WAZ-Printausgabe von Dienstag!

Viele aus Deutschland bombardieren mich mit Fragen, inwieweit mich die Höllenfeuer von Kalifornien beschäftigen. Die Schlagzeilen in der Heimat bestimmt Thomas Gottschalk, dessen riesengroßes Anwesen in Malibu ja komplett abgebrannt ist (siehe vorgestern).

Ja, es beschäftigt mich schon deshalb, da es in Los Angeles Gesprächsthema Nummer eins war. Auf der Tribüne im Coliseum, in den Bahnen, bei Starbucks, in der Hotel-Lobby – wo auch immer. Auf allen Nachrichtensendern (und hier gibt es davon viele) geht es rund um die Uhr ums Feuer, die Zeitungen drucken auf den Titelseiten bedrückende Bilder.

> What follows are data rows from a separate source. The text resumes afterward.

iIS312_Trypomastigote: *Valine, leucine, and isoleucine biosynthesis
Organism: Trypanosoma cruzi Dm28c
3 reactions and 3 genes.

1. Leucyl-tRNA synthetase (LEUTRS), EC 6.1.1.4
   ATP C10H12N5O13P3 + L-Leucine + TRNA(Leu) -> AMP C10H12N5O7P + L-Leucyl-tRNA(Leu) + Diphosphate  (cytosol)
   Genes: TCDM_08673
   KEGG R03657; MetaNetX MNXR101053

2. Isoleucyl-tRNA synthetase (ILETRS), EC 6.1.1.5
   ATP C10H12N5O13P3 + L-Isoleucine + TRNA(Ile) -> AMP C10H12N5O7P + L-Isoleucyl-tRNA(Ile) + Diphosphate  (cytosol)
   Genes: TCDM_03509
   KEGG R03656; MetaNetX MNXR100820

3. Valyl-tRNA synthetase (VALTRS), EC 6.1.1.9
   ATP C10H12N5O13P3 + TRNA(Val) + L-Valine -> AMP C10H12N5O7P + Diphosphate + L-Valyl-tRNA(Val)  (cytosol)
   Genes: TCDM_14317
   KEGG R03665; MetaNetX MNXR105186

Genes: TCDM_08673, TCDM_03509, TCDM_14317
Effects on cell and tissue processes:
- fucoxanthin results in increased antioxidant activity, in Colon, Intestinal Mucosa, Epithelial Cells, Cell Line (PMID 39719254)
- BCL2L1 protein inhibits the reaction [fucoxanthin results in increased apoptotic process], in Melanocytes, Cell Line, Tumor (PMID 38444163)
- fucoxanthin results in increased apoptotic process, in Endometrium, Cell Line, Tumor (PMID 35266250)
- fucoxanthin results in increased apoptotic process, in Melanocytes, Cell Line, Tumor (PMID 38444163)
- fucoxanthin inhibits the reaction [Hydrogen Peroxide results in increased cell death], in Dermis, Fibroblasts (PMID 27590588)
- BCL2L1 protein inhibits the reaction [fucoxanthin results in decreased cell population proliferation], in Melanocytes, Cell Line, Tumor (PMID 38444163)
- benzyloxycarbonylvalyl-alanyl-aspartyl fluoromethyl ketone inhibits the reaction [fucoxanthin results in decreased cell population proliferation], in Melanocytes, Cell Line, Tumor (PMID 38444163)
- fucoxanthin results in decreased cell population proliferation, in Melanocytes, Cell Line, Tumor (PMID 38444163)
- STAT3 protein inhibits the reaction [fucoxanthin results in decreased cell population proliferation], in Melanocytes, Cell Line, Tumor (PMID 38444163)
- fucoxanthin results in decreased cellular metabolic process, in Endometrium, Cell Line, Tumor (PMID 35266250)
- fucoxanthin results in decreased cellular metabolic process, in Melanocytes, Cell Line, Tumor (PMID 38444163)
- fucoxanthin inhibits the reaction [Mercury results in increased lactate biosynthetic process], in Ovary, Granulosa Cells, Cell Line, Tumor (PMID 39947444)
- fucoxanthin results in increased NADH dehydrogenase (ubiquinone) activity, in Ovary, Granulosa Cells, Cell Line, Tumor (PMID 39947444)
- Mercury inhibits the reaction [fucoxanthin results in increased NADH dehydrogenase (ubiquinone) activity], in Ovary, Granulosa Cells, Cell Line, Tumor (PMID 39947444)
- fucoxanthin inhibits the reaction [Mercury results in increased negative regulation of ATP biosynthetic process], in Ovary, Granulosa Cells, Cell Line, Tumor (PMID 39947444)
- fucoxanthin inhibits the reaction [Mercury results in increased negative regulation of mitochondrial membrane potential], in Ovary, Granulosa Cells, Cell Line, Tumor (PMID 39947444)
- fucoxanthin inhibits the reaction [Mercury results in decreased palmitic acid biosynthetic process], in Ovary, Granulosa Cells, Cell Line, Tumor (PMID 39947444)
- [fucoxanthin results in increased activity of DRD3 protein] which results in increased positive regulation of adenylate cyclase-activating G protein-coupled receptor signaling pathway, in CHO Cells (PMID 31323226)
- [fucoxanthin results in increased activity of DRD4 protein] which results in increased positive regulation of adenylate cyclase-activating G protein-coupled receptor signaling pathway, in CHO Cells (PMID 31323226)
- fucoxanthin results in increased positive regulation of ATP biosynthetic process, in Ovary, Granulosa Cells, Cell Line, Tumor (PMID 39947444)
- fucoxanthin results in increased positive regulation of catalase activity, in Colon, Intestinal Mucosa, Epithelial Cells, Cell Line (PMID 39719254)
- fucoxanthin inhibits the reaction [fucoxanthin results in increased positive regulation of cytochrome-c oxidase activity], in Ovary, Granulosa Cells, Cell Line, Tumor (PMID 39947444)
- fucoxanthin results in increased positive regulation of cytochrome-c oxidase activity, in Ovary, Granulosa Cells, Cell Line, Tumor (PMID 39947444)
- fucoxanthin inhibits the reaction [Mercury results in decreased positive regulation of mitochondrial membrane permeability], in Ovary, Granulosa Cells, Cell Line, Tumor (PMID 39947444)
- fucoxanthin results in increased positive regulation of mitochondrial membrane potential, in Ovary, Granulosa Cells, Cell Line, Tumor (PMID 39947444)
- fucoxanthin inhibits the reaction [TNF protein results in increased positive regulation of reactive oxygen species biosynthetic process], in Colon, Intestinal Mucosa, Epithelial Cells, Cell Line (PMID 39719254)
- fucoxanthin results in increased positive regulation of receptor signaling pathway via JAK-STAT, in Colon, Intestinal Mucosa, Epithelial Cells, Cell Line (PMID 39719254)
- fucoxanthin inhibits the reaction [Hydrogen Peroxide results in increased reactive oxygen species biosynthetic process], in Dermis, Fibroblasts (PMID 27590588)
- fucoxanthin affects reactive oxygen species metabolic process, in Endometrium, Cell Line, Tumor, Intracellular Space (PMID 35266250)
- [fucoxanthin affects reactive oxygen species metabolic process] which results in increased abundance of Reactive Oxygen Species, in Endometrium, Cell Line, Tumor, Intracellular Space (PMID 35266250)
- fucoxanthin inhibits the reaction [Mercury results in decreased regulation of aerobic respiration], in Ovary, Granulosa Cells, Cell Line, Tumor (PMID 39947444)
- fucoxanthin affects regulation of mitochondrial membrane potential, in Endometrium, Cell Line, Tumor, Mitochondria (PMID 35266250)
- fucoxanthin results in increased succinate dehydrogenase activity, in Ovary, Granulosa Cells, Cell Line, Tumor (PMID 39947444)
- Mercury inhibits the reaction [fucoxanthin results in increased succinate dehydrogenase activity], in Ovary, Granulosa Cells, Cell Line, Tumor (PMID 39947444)
- fucoxanthin results in increased ubiquinol-cytochrome-c reductase activity, in Ovary, Granulosa Cells, Cell Line, Tumor (PMID 39947444)
- Mercury inhibits the reaction [fucoxanthin results in increased ubiquinol-cytochrome-c reductase activity], in Ovary, Granulosa Cells, Cell Line, Tumor (PMID 39947444)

Und in Santa Monica bekam ich es am Samstag ja hautnah mit. Viele Menschen mit Mundschutz, Rauchwolken wie bei 9/11 in New York, der Geruch von brennendem Holz – so schnell vergesse ich das nicht.

Und jetzt sitze ich nach einem ereignislosen Check-out-Vormittag in L.A.-Downtown seit 9.45 Uhr im Zug „Coast Starlight“, der mich 168 Kilometer Richtung Norden nach Santa Barbara bringen soll und halte auf unbestimmte Zeit bei Chatsworth. Die Durchsagen sind spärlich, und mein iPhone hat nur Horror-News für mich.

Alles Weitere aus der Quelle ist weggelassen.